= Charles Œtling =

American politician (1810–1879)

Charles Œtling [sometimes spelled Oetling] (September 11, 1810 - March 15, 1879) was an American farmer and politician from Herman, Wisconsin.

Born in the Kingdom of Hanover, Œtling received a common education, and became a farmer. He emigrated to the United States in 1844, settling first in New York City and then, in 1847, settled in what would become Section 26 of the town of Herman in Sheboygan County, Wisconsin. His son, born in August 1847, was the first boy born to a settler family in that town; and in 1848, the first school in Herman was taught in his home.

== Public service ==
When the Town of Herman was formally organized in 1850, Œtling was elected town chairman (equivalent to mayor, and ex officio a member of the county board of supervisors). He became a justice of the peace around 1852, and served as an enrolling office during the American Civil War. In 1862, he was elected from the 2nd Sheboygan County Assembly district (the Towns of Herman, Lima and Sheboygan Falls) for the 16th Wisconsin Legislature of 1863, as a Democrat, succeeding fellow Democrat John E. Thomas. He was assigned to the standing committee on engrossed bills.
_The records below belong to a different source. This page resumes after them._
mRNA surveillance pathway - Capsella rubella (pink shepherd's-purse)
KEGG pathway crb03015
Organism: Capsella rubella (pink shepherd's-purse) (Eukaryotes > Plants > Eudicots > Mustard family)
Class: Genetic Information Processing > Translation

## Interactions and regulation (reference wiring, genes placed by orthology)
Key: -> activation, -| inhibition, => induced expression, =| repressed expression, --- binding, -+- dissociation, ..> indirect effect, -/- lost interaction, ... state change.
17891841 [NCBP1] --- 17874853 [NCBP2]; 17876346 [UPF1]
17878365 [NUDT21]/17887643 [NUDT21] --- 17875947 [CPSF6_7]/17899103 [CPSF6_7]
17880344 [CLP1]/17892320 [CLP1] --- 17881365 [PCF11]/17887837 [PCF11]/17895106 [PCF11]
the complex of 17894668 [CPSF3] + 17883209 [CPSF2] + 17874626 [CPSF1] + 17882946 [CPSF4]/17899166 [CPSF4] --- the complex of 17883687 [PFS2] + 17876744 [WDR82]/17882318 [WDR82] + 111830980 [PPP1C] group (111830980 [PPP1C], 17876783 [PPP1C], 17877117 [PPP1C], 17883922 [PPP1C], 17885947 [PPP1C], 17887933 [PPP1C], 17893170 [PPP1C], 17894768 [PPP1C]) + 17895948 [SSU72]
17882497 [SYMPK]/17899446 [SYMPK] --- the complex of 17875988 [CSTF1] + 17895407 [CSTF2] + 17900002 [CSTF3]
17876357 [MSI] group (17876357 [MSI], 17876750 [MSI], 17877514 [MSI], 17877699 [MSI], 17878119 [MSI], 17890141 [MSI], 17890889 [MSI], 17895125 [MSI]) --- 17874223 [PABPC] group (17874223 [PABPC], 17875039 [PABPC], 17879824 [PABPC], 17880825 [PABPC], 17880977 [PABPC], 17881287 [PABPC], 17889502 [PABPC], 17890502 [PABPC], 17892199 [PABPC], 17895399 [PABPC], 17896900 [PABPC], 17897585 [PABPC])
17874524 [ETF1] group (17874524 [ETF1], 17877227 [ETF1], 17885970 [ETF1], 17897865 [ETF1], 17898444 [ETF1], 17900260 [ETF1]) --- the complex of 17876346 [UPF1] + 17888114 [UPF2] + 17896941 [UPF3]
the complex of 17876346 [UPF1] + 17888114 [UPF2] + 17896941 [UPF3] --- 17898070 [ERF3]/17900768 [ERF3]
17898070 [ERF3]/17900768 [ERF3] --- 17874223 [PABPC] group
17884038 [SMG7] --- 17876346 [UPF1]
17882841 [HBS1] --- 17879107 [PELO]

## Genes
17891841: nuclear cap-binding protein subunit 1 [K12882]
17874853: nuclear cap-binding protein subunit 2 isoform X2 [K12883]
17896941: regulator of nonsense transcripts UPF3 isoform X1 [K14328]
17900225: RNA-binding protein Y14 [K12876]
17897069: protein mago nashi homolog [K12877]
17890664: eukaryotic initiation factor 4A-III homolog [K13025; EC 5.6.2.7]
17899803: DEAD-box ATP-dependent RNA helicase 34 [K13025; EC 5.6.2.7]
17888530: histone deacetylase complex subunit SAP18 [K14324]
17897938: pinin [K13114]
17878061: apoptotic chromatin condensation inducer in the nucleus [K12875]
17897979: serine/arginine-rich splicing factor SR45 [K14325]
17877167: THO complex subunit 4A isoform X1 [K12881]
17878532: THO complex subunit 4D [K12881]
17882162: THO complex subunit 4B [K12881]
17895557: THO complex subunit 4C [K12881]
17887468: DEAD-box ATP-dependent RNA helicase 38 [K18655; EC 5.6.2.7]
17894283: DEAD-box ATP-dependent RNA helicase 38 [K18655; EC 5.6.2.7]
17898638: protein GLE1 [K18723]
17882680: DEAD-box ATP-dependent RNA helicase 56 [K12812; EC 5.6.2.7]
17882685: DEAD-box ATP-dependent RNA helicase 56 [K12812; EC 5.6.2.7]
17900387: partner of Y14 and mago [K14294]
17888168: serine/arginine repetitive matrix protein 1 isoform X1 [K13171]
17881235: mRNA-capping enzyme isoform X1 [K13917; EC 2.7.7.50, 3.6.1.74]
17882849: mRNA-capping enzyme [K13917; EC 2.7.7.50, 3.6.1.74]
17883952: mRNA-capping enzyme [K13917; EC 2.7.7.50, 3.6.1.74]
17890698: mRNA-capping enzyme [K13917; EC 2.7.7.50, 3.6.1.74]
17885448: mRNA cap guanine-N7 methyltransferase 2 isoform X2 [K00565; EC 2.1.1.56]
17891825: mRNA cap guanine-N7 methyltransferase 1 [K00565; EC 2.1.1.56]
17877142: transcription initiation factor TFIID subunit 15b [K13098]
111829991: nucleolin 1-like [K14396]
17874615: polyadenylate-binding protein 2 [K14396]
17876906: polyadenylate-binding protein 1 [K14396]
17883806: polyadenylate-binding protein 3 isoform X1 [K14396]
17878365: pre-mRNA cleavage factor Im 25 kDa subunit 2 [K14397]
17887643: pre-mRNA cleavage factor Im 25 kDa subunit 1 [K14397]
17875947: cleavage and polyadenylation specificity factor subunit 6 [K14398]
17899103: cleavage and polyadenylation specificity factor subunit 6 [K14398]
17880771: nuclear poly(A) polymerase 4 isoform X2 [K14376; EC 2.7.7.19]
17888808: nuclear poly(A) polymerase 2 isoform X1 [K14376; EC 2.7.7.19]
17892629: nuclear poly(A) polymerase 3 [K14376; EC 2.7.7.19]
17898960: nuclear poly(A) polymerase 1 [K14376; EC 2.7.7.19]
17880344: protein CLP1 homolog 5 [K14399; EC 2.7.1.78]
17892320: protein CLP1 homolog [K14399; EC 2.7.1.78]
17881365: polyadenylation and cleavage factor homolog 4 isoform X1 [K14400]
17887837: pre-mRNA cleavage complex 2 protein Pcf11 isoform X1 [K14400]
17895106: polyadenylation and cleavage factor homolog 1 [K14400]
17874626: cleavage and polyadenylation specificity factor subunit 1 isoform X1 [K14401]
17883209: cleavage and polyadenylation specificity factor subunit 2 [K14402]
17894668: cleavage and polyadenylation specificity factor subunit 3-I [K14403; EC 3.1.27.-]
17882946: GATA zinc finger domain-containing protein 14 isoform X1 [K14404]
17899166: 30-kDa cleavage and polyadenylation specificity factor 30 [K14404]
17883687: flowering time control protein FY isoform X1 [K15542]
17876744: protein ANTHESIS POMOTING FACTOR 1 [K14962]
17882318: protein ANTHESIS POMOTING FACTOR 1 [K14962]
111830980: serine/threonine-protein phosphatase PP1 isozyme 1 [K06269; EC 3.1.3.16]
17876783: serine/threonine-protein phosphatase PP1 isozyme 7 [K06269; EC 3.1.3.16]
17877117: serine/threonine-protein phosphatase PP1 isozyme 2 [K06269; EC 3.1.3.16]
17883922: serine/threonine-protein phosphatase PP1 isozyme 6 [K06269; EC 3.1.3.16]
17885947: serine/threonine-protein phosphatase PP1 isozyme 5 [K06269; EC 3.1.3.16]
17887933: serine/threonine-protein phosphatase PP1 isozyme 4 [K06269; EC 3.1.3.16]
17893170: serine/threonine-protein phosphatase PP1 isozyme 9 [K06269; EC 3.1.3.16]
17894768: serine/threonine-protein phosphatase PP1 isozyme 3 [K06269; EC 3.1.3.16]
17895948: RNA polymerase II subunit A C-terminal domain phosphatase SSU72 [K15544; EC 3.1.3.16]
17875988: cleavage stimulation factor subunit 50 [K14406]
17895407: cleavage stimulating factor 64 [K14407]
17900002: cleavage stimulation factor subunit 77 [K14408]
17882497: symplekin isoform X3 [K06100]
17899446: uncharacterized protein LOC17899446 isoform X1 [K06100]
17876357: heterogeneous nuclear ribonucleoprotein 1 [K14411]
17876750: RNA-binding protein Musashi homolog Rbp6 [K14411]
17877514: RNA-binding protein Musashi homolog 2 isoform X1 [K14411]
17877699: heterogeneous nuclear ribonucleoprotein 1 isoform X1 [K14411]
17878119: heterogeneous nuclear ribonucleoprotein 1 [K14411]
17890141: heterogeneous nuclear ribonucleoprotein 1 [K14411]
17890889: heterogeneous nuclear ribonucleoprotein 1 isoform X2 [K14411]
17895125: RNA-binding protein 1 [K14411]
17874223: polyadenylate-binding protein 2 [K13126]
17875039: polyadenylate-binding protein 8 [K13126]
17879824: polyadenylate-binding protein 2 [K13126]
17880825: nucleolin 2 [K13126]
17880977: uncharacterized protein LOC17880977 [K13126]
17881287: polyadenylate-binding protein 2 isoform X2 [K13126]
17889502: polyadenylate-binding protein 7 isoform X1 [K13126]
17890502: polyadenylate-binding protein 4 [K13126]
17892199: polyadenylate-binding protein 6 [K13126]
17895399: polyadenylate-binding protein 5 [K13126]
17896900: polyadenylate-binding protein 3 [K13126]
17897585: LOW QUALITY PROTEIN: polyadenylate-binding protein 1 [K13126]
17874524: eukaryotic peptide chain release factor subunit 1-1 [K03265]
17877227: eukaryotic peptide chain release factor subunit 1-1 [K03265]
17885970: eukaryotic peptide chain release factor subunit 1-3 [K03265]
17897865: eukaryotic peptide chain release factor subunit 1-1 [K03265]
17898444: eukaryotic peptide chain release factor subunit 1-2 [K03265]
17900260: eukaryotic peptide chain release factor subunit 1-1 [K03265]
17898070: eukaryotic peptide chain release factor GTP-binding subunit ERF3A [K03267]
17900768: eukaryotic peptide chain release factor GTP-binding subunit ERF3A isoform X1 [K03267]
17876346: regulator of nonsense transcripts 1 homolog [K14326; EC 5.6.2.5, 5.6.2.3]
17888114: regulator of nonsense transcripts UPF2 [K14327]
17884038: protein SMG7 isoform X1 [K14409]
17886074: serine/threonine-protein phosphatase PP2A-4 catalytic subunit [K04382; EC 3.1.3.16]
17888184: serine/threonine-protein phosphatase PP2A-3 catalytic subunit isoform X1 [K04382; EC 3.1.3.16]
17894756: serine/threonine-protein phosphatase PP2A-5 catalytic subunit [K04382; EC 3.1.3.16]
17895641: serine/threonine-protein phosphatase PP2A-1 catalytic subunit [K04382; EC 3.1.3.16]
17898556: serine/threonine-protein phosphatase PP2A-2 catalytic subunit [K04382; EC 3.1.3.16]
17900714: serine/threonine-protein phosphatase PP2A-2 catalytic subunit [K04382; EC 3.1.3.16]
17874293: serine/threonine-protein phosphatase 2A 65 kDa regulatory subunit A beta isoform [K03456]
17890932: serine/threonine-protein phosphatase 2A 65 kDa regulatory subunit A beta isoform [K03456]
17898988: serine/threonine-protein phosphatase 2A 65 kDa regulatory subunit A alpha isoform [K03456]
17900845: serine/threonine-protein phosphatase 2A 65 kDa regulatory subunit A gamma isoform [K03456]
17891778: serine/threonine protein phosphatase 2A 55 kDa regulatory subunit B alpha isoform isoform X2 [K04354]
17897328: serine/threonine protein phosphatase 2A 55 kDa regulatory subunit B beta isoform isoform X2 [K04354]
17899202: serine/threonine protein phosphatase 2A 55 kDa regulatory subunit B alpha isoform [K04354]
17875882: serine/threonine protein phosphatase 2A regulatory subunit B''alpha [K11583]
17879734: serine/threonine protein phosphatase 2A regulatory subunit B''beta [K11583]
17884489: probable serine/threonine-protein phosphatase 2A regulatory subunit B'' subunit TON2 [K11583]
17896145: probable serine/threonine protein phosphatase 2A regulatory subunit B''delta [K11583]
17897452: probable serine/threonine protein phosphatase 2A regulatory subunit B''epsilon isoform X1 [K11583]
17878194: serine/threonine protein phosphatase 2A 59 kDa regulatory subunit B' gamma isoform [K11584]
17882683: serine/threonine protein phosphatase 2A 57 kDa regulatory subunit B' alpha isoform [K11584]
17884656: serine/threonine protein phosphatase 2A 57 kDa regulatory subunit B' kappa isoform [K11584]
17884718: serine/threonine protein phosphatase 2A 55 kDa regulatory subunit B' delta isoform [K11584]
17885548: serine/threonine protein phosphatase 2A 59 kDa regulatory subunit B' eta isoform [K11584]
17886875: serine/threonine protein phosphatase 2A 57 kDa regulatory subunit B' epsilon isoform [K11584]
17891225: serine/threonine protein phosphatase 2A 57 kDa regulatory subunit B' beta isoform [K11584]
17891264: serine/threonine protein phosphatase 2A 59 kDa regulatory subunit B' zeta isoform [K11584]
17891380: LOW QUALITY PROTEIN: serine/threonine protein phosphatase 2A 57 kDa regulatory subunit B' beta isoform [K11584]
17897009: serine/threonine protein phosphatase 2A 57 kDa regulatory subunit B' theta isoform [K11584]
17882841: HBS1-like protein isoform X2 [K14416]
17879107: protein PELOTA 1 [K06965]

In 1870, Œtling was again elected to the Assembly from the new 1st Sheboygan County district (the Towns of Herman, Moselle, Sheboygan, & Wilson, and the City of Sheboygan) for the 24th Wisconsin Legislature of 1871, with 986 votes to 756 for Republican Julius Bodenstab. He was assigned to the committee on internal improvements. He was succeeded the next year by fellow Democrat George W. Weeden.